▶ [What is required]:
From the first entry to the last, repeat them all exactly.

------ Data

# EI24P4

Organism: Homo sapiens
Source: miEAA, NPInter precursor

microRNAs (2):
- hsa-mir-148b
- hsa-mir-148a
Organism: Caenorhabditis elegans
Source: WormBase phenotype annotations

Genes whose perturbation gives this phenotype (16):
- cyb-1 (G2/mitotic-specific cyclin-B1): (RNAi) WBPaper00005599
- cyb-2.1 (G2/mitotic-specific cyclin-B): (RNAi) WBPaper00005599
- cyb-2.2 (Cyclin N-terminal domain-containing protein): (RNAi) WBPaper00005599
- cyp-31A2 (CYtochrome P450 family): (RNAi) WBPaper00005599
- dli-1 (Dynein light intermediate chain): (RNAi) WBPaper00005599
- gpr-1 (G-protein regulator 1): (RNAi) WBPaper00005599
- gpr-2 (G-protein regulator 2): (RNAi) WBPaper00005599
- hmp-2 (Armadillo/beta-catenin-like repeat protein;Beta-catenin-like protein hmp-2): (RNAi) WBPaper00005599
- ima-2 (Importin subunit alpha-2): (RNAi) WBPaper00005599
- let-99 (Protein let-99): (RNAi) WBPaper00005599
- mei-1 (Meiotic spindle formation protein mei-1): (RNAi) WBPaper00005599
- mex-6 (Zinc finger protein mex-6): (RNAi) WBPaper00005599
- pri-1 (DNA primase small subunit): (RNAi) WBPaper00005599
- rfc-3 (Replication factor C subunit 3): (RNAi) WBPaper00005599
- smc-4 (Structural maintenance of chromosomes protein 4): (RNAi) WBPaper00005599
- syf-1 (Pre-mRNA-splicing factor SYF1): (RNAi) WBPaper00005599

Phenotype: Aba ABp division axis defective early emb
ABa or ABp divide in the wrong orientation.
Identifier: WBPhenotype:0001134
Parent terms: is a early embryonic lethal; is a division axis defective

------------

▶ [Expected answer]:
# EI24P4

Organism: Homo sapiens
Source: miEAA, NPInter precursor

microRNAs (2):
- hsa-mir-148b
- hsa-mir-148a
Organism: Caenorhabditis elegans
Source: WormBase phenotype annotations

Genes whose perturbation gives this phenotype (16):
- cyb-1 (G2/mitotic-specific cyclin-B1): (RNAi) WBPaper00005599
- cyb-2.1 (G2/mitotic-specific cyclin-B): (RNAi) WBPaper00005599
- cyb-2.2 (Cyclin N-terminal domain-containing protein): (RNAi) WBPaper00005599
- cyp-31A2 (CYtochrome P450 family): (RNAi) WBPaper00005599
- dli-1 (Dynein light intermediate chain): (RNAi) WBPaper00005599
- gpr-1 (G-protein regulator 1): (RNAi) WBPaper00005599
- gpr-2 (G-protein regulator 2): (RNAi) WBPaper00005599
- hmp-2 (Armadillo/beta-catenin-like repeat protein;Beta-catenin-like protein hmp-2): (RNAi) WBPaper00005599
- ima-2 (Importin subunit alpha-2): (RNAi) WBPaper00005599
- let-99 (Protein let-99): (RNAi) WBPaper00005599
- mei-1 (Meiotic spindle formation protein mei-1): (RNAi) WBPaper00005599
- mex-6 (Zinc finger protein mex-6): (RNAi) WBPaper00005599
- pri-1 (DNA primase small subunit): (RNAi) WBPaper00005599
- rfc-3 (Replication factor C subunit 3): (RNAi) WBPaper00005599
- smc-4 (Structural maintenance of chromosomes protein 4): (RNAi) WBPaper00005599
- syf-1 (Pre-mRNA-splicing factor SYF1): (RNAi) WBPaper00005599

Phenotype: Aba ABp division axis defective early emb
ABa or ABp divide in the wrong orientation.
Identifier: WBPhenotype:0001134
Parent terms: is a early embryonic lethal; is a division axis defective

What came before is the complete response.